[Task to carry out] Each line of the listing where the string "Aspartate" appears is to be identified and copied.

━━━━

- ATP [cytosol] + H2O [cytosol] + Raffinose [extracellular space] => ADP [cytosol] + H+ [cytosol] + phosphate [cytosol] + Raffinose [cytosol]. raffinose transport via ABC system (import), no gene assigned.
- H+ [extracellular space] + Riboflavin [extracellular space] <=> H+ [cytosol] + Riboflavin [cytosol]. riboflavin transport in via proton symport reversible, encoded by SPAR80_RS05600. MetaNetX MNXR4624.
- ATP [cytosol] + H2O [cytosol] + Riboflavin [extracellular space] => ADP [cytosol] + H+ [cytosol] + phosphate [cytosol] + Riboflavin [cytosol]. Riboflavin Transport (ATP Dependent), encoded by 760821.3.441.peg. MetaNetX MNXR104031.
- Phosphoenolpyruvate [cytosol] + Salicin [extracellular space] => Pyruvate [cytosol] + Salicin 6-phosphate [cytosol]. salicin transport via PEP:Pyr PTS, encoded by unknown gene and SPAR80_RS08660 and (SPAR80_RS05990 or SPAR80_RS05985) and (SPAR80_RS05985 or SPAR80_RS05990) and (SPAR80_RS05985 or SPAR80_RS05990). MetaNetX MNXR55898.
- Phosphoenolpyruvate [cytosol] + D-glucitol [extracellular space] => Pyruvate [cytosol] + D-Sorbitol 6-phosphate [cytosol]. D sorbitol transport via PEPPyr PTS, encoded by unknown genes and SPAR80_RS08660 and unknown genes. MetaNetX MNXR4785.
- ATP [cytosol] + H2O [cytosol] + Siroheme [extracellular space] => ADP [cytosol] + H+ [cytosol] + phosphate [cytosol] + Siroheme [cytosol]. Siroheme transport via ABC system, no gene assigned.
- H+ [extracellular space] + sulfate [extracellular space] <=> H+ [cytosol] + sulfate [cytosol]. sulfate transport in via proton symport, no gene assigned. MetaNetX MNXR4870.
- ATP [cytosol] + H2O [cytosol] + Spermidine [extracellular space] => ADP [cytosol] + H+ [cytosol] + phosphate [cytosol] + Spermidine [cytosol]. spermidine transport via ABC system (EC 3.6.3.31), encoded by unknown genes and SPAR80_RS09855 and SPAR80_RS09865 and unknown gene and SPAR80_RS09860 and SPAR80_RS09850. MetaNetX MNXR29075.
- ATP [cytosol] + H2O [cytosol] + Stachyose [extracellular space] => ADP [cytosol] + H+ [cytosol] + phosphate [cytosol] + Stachyose [cytosol]. stachyose transport via ABC system (import), no gene assigned.
- Succinate [cytosol] <=> Succinate [extracellular space]. Succinate transport via diffusion, no gene assigned.
- Phosphoenolpyruvate [cytosol] + Sucrose [extracellular space] => Pyruvate [cytosol] + Sucrose 6-phosphate [cytosol]. sucrose transport via PEP:Pyr PTS (EC 2.7.1.69), encoded by SPAR80_RS11295 and SPAR80_RS08660 and unknown gene and SPAR80_RS11295. MetaNetX MNXR4963.
- ATP [cytosol] + H2O [cytosol] + Thiamin [extracellular space] => ADP [cytosol] + H+ [cytosol] + phosphate [cytosol] + Thiamin [cytosol]. thiamine transport via ABC system, encoded by 760821.3.2139_25.peg or 760821.3.2140_43.peg or 760821.3.2141_44.peg. MetaNetX MNXR5051.
- H+ [extracellular space] + L-threonine [extracellular space] <=> H+ [cytosol] + L-threonine [cytosol]. L-threonine reversible transport via proton symport, no gene assigned. MetaNetX MNXR5067.
- H+ [extracellular space] + Trimethylamine N-oxide [extracellular space] <=> H+ [cytosol] + Trimethylamine N-oxide [cytosol]. Trimethylamine N-oxide transport via proton symport, reversible, no gene assigned.
- H+ [extracellular space] + trimethylamine [extracellular space] <=> H+ [cytosol] + trimethylamine [cytosol]. Trimethylamine transport via proton symport, reversible, no gene assigned.
- Phosphoenolpyruvate [cytosol] + Trehalose [extracellular space] => Pyruvate [cytosol] + alpha,alpha-Trehalose 6-phosphate [cytosol]. trehalose transport via PEP:Pyr PTS (EC 2.7.1.69), encoded by unknown gene and SPAR80_RS08660 and SPAR80_RS11995 and SPAR80_RS11995. MetaNetX MNXR5126.
- L-tryptophan [extracellular space] <=> L-tryptophan [cytosol]. L-Tryptophan Transport, no gene assigned. MetaNetX MNXR104949.
- (Z)-But-2-ene-1,2,3-tricarboxylate <=> (2S,3R)-3-Hydroxybutane-1,2,3-tricarboxylate. (2S,3R)-3-Hydroxybutane-1,2,3-tricarboxylate <=> (Z)-But-2-ene-1,2,3-tricarboxylate + H2O (R04425, EC 4.2.1.99). Catalysed by aconitate hydratase A / 2-methylisocitrate dehydratase: rpfA.
- Acetylene <=> Ethylene. Acetylene + Reduced ferredoxin + 2 H+ + ATP + H2O <=> Ethylene + Oxidized ferredoxin + ADP + Orthophosphate (R05496, EC 1.18.6.1). Catalysed by nitrogenase molybdenum-iron protein alpha chain: nifD (FGKAn22_10710); nitrogenase iron protein NifH: nifH (FGKAn22_10700); nitrogenase molybdenum-iron protein beta chain: FGKAn22_10720.
- Pyruvate <=> Phosphoenolpyruvate. ATP + Pyruvate <=> ADP + Phosphoenolpyruvate (R00200, EC 2.7.1.40). Catalysed by pyruvate kinase: pyk (FGKAn22_00190).
- Pyruvate <=> Acetyl-CoA. Pyruvate + CoA + NAD+ <=> Acetyl-CoA + CO2 + NADH + H+ (R00209, EC 1.2.1.104). Catalysed by pyruvate dehydrogenase E1 component: aceE (FGKAn22_22300); dihydrolipoyl dehydrogenase: lpdA (FGKAn22_20130); pyruvate dehydrogenase E2 component (dihydrolipoyllysine-residue acetyltransferase): pdhB (FGKAn22_22290).
- Pyruvate <=> Acetyl-CoA. Acetyl-CoA + Formate <=> CoA + Pyruvate (R00212, EC 2.3.1.54). Catalysed by formate C-acetyltransferase: FGKAn22_14590.
- L-Glutamate <=> L-Glutamine. 2 L-Glutamate + NADP+ <=> L-Glutamine + 2-Oxoglutarate + NADPH + H+ (R00114, EC 1.4.1.13). Catalysed by glutamate synthase (NADPH) large chain: gltB; glutamate synthase (NADPH) small chain: gltD.
- 2-Oxoglutarate <=> Succinyl-CoA. 2-Oxoglutarate + CoA + NAD+ <=> Succinyl-CoA + CO2 + NADH + H+ (R08549, EC 1.2.1.105). Catalysed by 2-oxoglutarate dehydrogenase E1 component: sucA (FGKAn22_13550); dihydrolipoyl dehydrogenase: lpdA; 2-oxoglutarate dehydrogenase E2 component (dihydrolipoamide succinyltransferase): odhB (FGKAn22_13530).
- L-Glutamate <=> L-Glutamyl-tRNA(Glu). tRNA(Glu) + L-Glutamate + ATP <=> L-Glutamyl-tRNA(Glu) + Diphosphate + AMP (R05578, EC 6.1.1.17). Catalysed by glutamyl-tRNA synthetase: gltX (FGKAn22_14170).
- L-Glutamyl-tRNA(Glu) <=> (S)-4-Amino-5-oxopentanoate. L-Glutamyl-tRNA(Glu) + NADPH + H+ <=> (S)-4-Amino-5-oxopentanoate + tRNA(Glu) + NADP+ (R04109, EC 1.2.1.70). Catalysed by glutamyl-tRNA reductase: hemA (FGKAn22_02750).
- (S)-4-Amino-5-oxopentanoate <=> 5-Aminolevulinate. 5-Aminolevulinate <=> (S)-4-Amino-5-oxopentanoate (R02272, EC 5.4.3.8). Catalysed by glutamate-1-semialdehyde 2,1-aminomutase: hemL (FGKAn22_01100), FGKAn22_23500.
- 5-Aminolevulinate <=> Porphobilinogen. 2 5-Aminolevulinate <=> Porphobilinogen + 2 H2O (R00036, EC 4.2.1.24). Catalysed by porphobilinogen synthase: hemB (FGKAn22_01120).
- Porphobilinogen <=> Hydroxymethylbilane. 4 Porphobilinogen + H2O <=> Hydroxymethylbilane + 4 Ammonia (R00084, EC 2.5.1.61). Catalysed by hydroxymethylbilane synthase: hemC (FGKAn22_02910).
- Hydroxymethylbilane <=> Uroporphyrinogen III. Hydroxymethylbilane <=> Uroporphyrinogen III + H2O (R03165, EC 4.2.1.75). Catalysed by uroporphyrinogen-III synthase: FGKAn22_02920.
- Uroporphyrinogen III <=> Precorrin 2. 2 S-Adenosyl-L-methionine + Uroporphyrinogen III <=> 2 S-Adenosyl-L-homocysteine + Precorrin 2 (R03194, EC 2.1.1.107). Catalysed by uroporphyrin-III C-methyltransferase / precorrin-2 dehydrogenase / sirohydrochlorin ferrochelatase: cysG (FGKAn22_02800); uroporphyrin-III C-methyltransferase: FGKAn22_02930.
- Precorrin 2 <=> Sirohydrochlorin. Precorrin 2 + NAD+ <=> Sirohydrochlorin + NADH + H+ (R03947, EC 1.3.1.76). Catalysed by uroporphyrin-III C-methyltransferase / precorrin-2 dehydrogenase / sirohydrochlorin ferrochelatase: cysG.
- D-Fructose 6-phosphate <=> D-Erythrose 4-phosphate. D-Fructose 6-phosphate + Orthophosphate <=> Acetyl phosphate + D-Erythrose 4-phosphate + H2O (R00761, EC 4.1.2.22). Catalysed by xylulose-5-phosphate/fructose-6-phosphate phosphoketolase: FGKAn22_05740.
- D-Fructose 6-phosphate <=> D-Fructose 1,6-bisphosphate. Diphosphate + D-Fructose 6-phosphate <=> Orthophosphate + D-Fructose 1,6-bisphosphate (R00764, EC 2.7.1.90). Catalysed by ATP-dependent phosphofructokinase / diphosphate-dependent phosphofructokinase: pfp.
- D-Ribose 5-phosphate <=> 5-Phospho-alpha-D-ribose 1-diphosphate. ATP + D-Ribose 5-phosphate <=> AMP + 5-Phospho-alpha-D-ribose 1-diphosphate (R01049, EC 2.7.6.1). Catalysed by ribose-phosphate pyrophosphokinase: prs (FGKAn22_17650).
- D-Lysine <=> 6-Amino-2-oxohexanoate. D-Lysine + 2-Oxo acid <=> 6-Amino-2-oxohexanoate + D-Amino acid (R02851, EC 2.6.1.21). Catalysed by D-alanine transaminase: FGKAn22_19550.
- L-Serine <=> O-Acetyl-L-serine. L-Serine + Acetyl-CoA <=> O-Acetyl-L-serine + CoA (R00586, EC 2.3.1.30). Catalysed by serine O-acetyltransferase: cysE_1 (FGKAn22_06790), cysE_2 (FGKAn22_10420).
- Hydrogen sulfide + O-Acetyl-L-serine <=> Acetate + L-Cysteine. O-Acetyl-L-serine + Hydrogen sulfide <=> L-Cysteine + Acetate (R00897, EC 2.5.1.47). Catalysed by cysteine synthase: cysK_1 (FGKAn22_18350), cysK_2 (FGKAn22_21870).
- L-Serine <=> 5,10-Methylenetetrahydromethanopterin. L-Serine + 5,6,7,8-Tetrahydromethanopterin <=> 5,10-Methylenetetrahydromethanopterin + Glycine + H2O (R09099, EC 2.1.2.1). Catalysed by glycine hydroxymethyltransferase: glyA1.
- 2-Phospho-D-glycerate <=> 3-Phospho-D-glycerate (R01518, EC 5.4.2.12). Catalysed by 2,3-bisphosphoglycerate-independent phosphoglycerate mutase: gpmI (FGKAn22_03220).
- alpha-D-Glucose 6-phosphate <=> beta-D-Fructose 6-phosphate (R02740, EC 5.3.1.9). Catalysed by glucose-6-phosphate isomerase: pgi.
- 4-Hydroxybenzoate <=> Phenol. 4-Hydroxybenzoate <=> Phenol + CO2 (R01238, EC 4.1.1.61). Catalysed by flavin prenyltransferase: ubiX (FGKAn22_04060).
- L-Aspartate 4-semialdehyde <=> (2S,4S)-4-Hydroxy-2,3,4,5-tetrahydrodipicolinate. L-Aspartate 4-semialdehyde + Pyruvate <=> (2S,4S)-4-Hydroxy-2,3,4,5-tetrahydrodipicolinate + H2O (R10147, EC 4.3.3.7). Catalysed by 4-hydroxy-tetrahydrodipicolinate synthase: dapA (FGKAn22_06580).
- 3-Hydroxypimeloyl-CoA <=> 3-Oxopimeloyl-CoA. 3-Hydroxypimeloyl-CoA + NAD+ <=> 3-Oxopimeloyl-CoA + NADH + H+ (R05305, EC 1.1.1.35). Catalysed by 3-hydroxyacyl-CoA dehydrogenase: fadB.
- 3-Oxopimeloyl-CoA <=> Glutaryl-CoA. 3-Oxopimeloyl-CoA + CoA <=> Glutaryl-CoA + Acetyl-CoA (R05586, EC 2.3.1.16). Catalysed by acetyl-CoA acyltransferase: fadA.
- Ammonia <=> L-Glutamine. ATP + L-Glutamate + Ammonia <=> ADP + Orthophosphate + L-Glutamine (R00253, EC 6.3.1.2). Catalysed by glutamine synthetase: glnA (FGKAn22_00430).
- O-Succinyl-L-homoserine + Hydrogen sulfide <=> L-Homocysteine + Succinate (R01288, EC 2.5.1.-). Catalysed by O-succinylhomoserine sulfhydrylase: metZ (FGKAn22_08520).
- Hydrogen sulfide <=> Polysulfide. n Hydrogen sulfide + n Quinone <=> Polysulfide + n Hydroquinone (R10152, EC 1.8.5.4). Catalysed by sulfide:quinone oxidoreductase: sqr (FGKAn22_02820), FGKAn22_17830.
- Nitrogen <=> Ammonia. 16 ATP + Nitrogen + 8 Reduced ferredoxin + 8 H+ + 16 H2O <=> 16 Orthophosphate + 16 ADP + 8 Oxidized ferredoxin + 2 Ammonia + Hydrogen (R05185, EC 1.18.6.1). Catalysed by nitrogenase molybdenum-iron protein alpha chain: nifD; nitrogenase iron protein NifH: nifH; nitrogenase molybdenum-iron protein beta chain: FGKAn22_10720.
- D-Glucose 1-phosphate <=> UDP-glucose. UTP + D-Glucose 1-phosphate <=> Diphosphate + UDP-glucose (R00289, EC 2.7.7.9). Catalysed by UTP--glucose-1-phosphate uridylyltransferase: galU (FGKAn22_09940).
- UDP-glucose <=> UDP-glucuronate. UDP-glucose + H2O + 2 NAD+ <=> UDP-glucuronate + 2 NADH + 2 H+ (R00286, EC 1.1.1.22). Catalysed by UDPglucose 6-dehydrogenase: FGKAn22_09160.
- O-Phospho-L-serine <=> L-Serine. O-Phospho-L-serine + H2O <=> L-Serine + Orthophosphate (R00582, EC 3.1.3.3). Catalysed by phosphoserine phosphatase: FGKAn22_16370.
- D-Fructose 1-phosphate <=> Glycerone phosphate. D-Fructose 1-phosphate <=> Glycerone phosphate + D-Glyceraldehyde (R02568, EC 4.1.2.13). Catalysed by fructose-bisphosphate aldolase, class II: FGKAn22_00200; fructose-bisphosphate aldolase, class I: FGKAn22_14920.
- D-Glucono-1,5-lactone <=> D-Gluconic acid. D-Glucono-1,5-lactone + H2O <=> D-Gluconic acid (R01519, EC 3.1.1.17). Catalysed by gluconolactonase: FGKAn22_21920.
- beta-D-Glucose <=> beta-D-Glucose 6-phosphate. ATP + beta-D-Glucose <=> ADP + beta-D-Glucose 6-phosphate (R01600, EC 2.7.1.2). Catalysed by glucokinase: glk (FGKAn22_12700).
- alpha-D-Glucose <=> alpha-D-Glucose 6-phosphate. ATP + alpha-D-Glucose <=> ADP + alpha-D-Glucose 6-phosphate (R01786, EC 2.7.1.2). Catalysed by glucokinase: glk.
- D-Glucose 1-phosphate <=> alpha-D-Glucose 6-phosphate (R00959, EC 5.4.2.2). Catalysed by phosphoglucomutase: pgm_2 (FGKAn22_22530); phosphomannomutase / phosphoglucomutase: pgm_1 (FGKAn22_08580).
- Benzoyl phosphate <=> Benzoate. Benzoyl phosphate + H2O <=> Benzoate + Orthophosphate (R01421, EC 3.6.1.7). Catalysed by acylphosphatase: FGKAn22_20420.
- L-Homoserine <=> O-Phospho-L-homoserine. ATP + L-Homoserine <=> ADP + O-Phospho-L-homoserine (R01771, EC 2.7.1.39). Catalysed by homoserine kinase type II: thrB (FGKAn22_22670).
- O-Phospho-L-homoserine <=> L-Threonine. O-Phospho-L-homoserine + H2O <=> L-Threonine + Orthophosphate (R01466, EC 4.2.3.1). Catalysed by threonine synthase: thrC (FGKAn22_06010).
- L-Homoserine <=> L-Aspartate 4-semialdehyde. L-Homoserine + NAD+ <=> L-Aspartate 4-semialdehyde + NADH + H+ (R01773, EC 1.1.1.3). Catalysed by homoserine dehydrogenase: hom (FGKAn22_06000).
- L-Homoserine <=> L-Aspartate 4-semialdehyde. L-Homoserine + NADP+ <=> L-Aspartate 4-semialdehyde + NADPH + H+ (R01775, EC 1.1.1.3). Catalysed by homoserine dehydrogenase: hom.
- L-Homoserine <=> O-Succinyl-L-homoserine. Succinyl-CoA + L-Homoserine <=> CoA + O-Succinyl-L-homoserine (R01777, EC 2.3.1.46). Catalysed by homoserine O-acetyltransferase/O-succinyltransferase: metX (FGKAn22_00760).
- epsilon-Caprolactone <=> 6-Hydroxyhexanoic acid. epsilon-Caprolactone + H2O <=> 6-Hydroxyhexanoic acid (R03751, EC 3.1.1.17). Catalysed by gluconolactonase: FGKAn22_21920.
- N-Succinyl-LL-2,6-diaminoheptanedioate <=> LL-2,6-Diaminoheptanedioate. N-Succinyl-LL-2,6-diaminoheptanedioate + H2O <=> Succinate + LL-2,6-Diaminoheptanedioate (R02734, EC 3.5.1.18). Catalysed by succinyl-diaminopimelate desuccinylase: dapE (FGKAn22_15020).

━━━━

[Task response]
- L-Aspartate 4-semialdehyde <=> (2S,4S)-4-Hydroxy-2,3,4,5-tetrahydrodipicolinate. L-Aspartate 4-semialdehyde + Pyruvate <=> (2S,4S)-4-Hydroxy-2,3,4,5-tetrahydrodipicolinate + H2O (R10147, EC 4.3.3.7). Catalysed by 4-hydroxy-tetrahydrodipicolinate synthase: dapA (FGKAn22_06580).
- L-Homoserine <=> L-Aspartate 4-semialdehyde. L-Homoserine + NAD+ <=> L-Aspartate 4-semialdehyde + NADH + H+ (R01773, EC 1.1.1.3). Catalysed by homoserine dehydrogenase: hom (FGKAn22_06000).
- L-Homoserine <=> L-Aspartate 4-semialdehyde. L-Homoserine + NADP+ <=> L-Aspartate 4-semialdehyde + NADPH + H+ (R01775, EC 1.1.1.3). Catalysed by homoserine dehydrogenase: hom.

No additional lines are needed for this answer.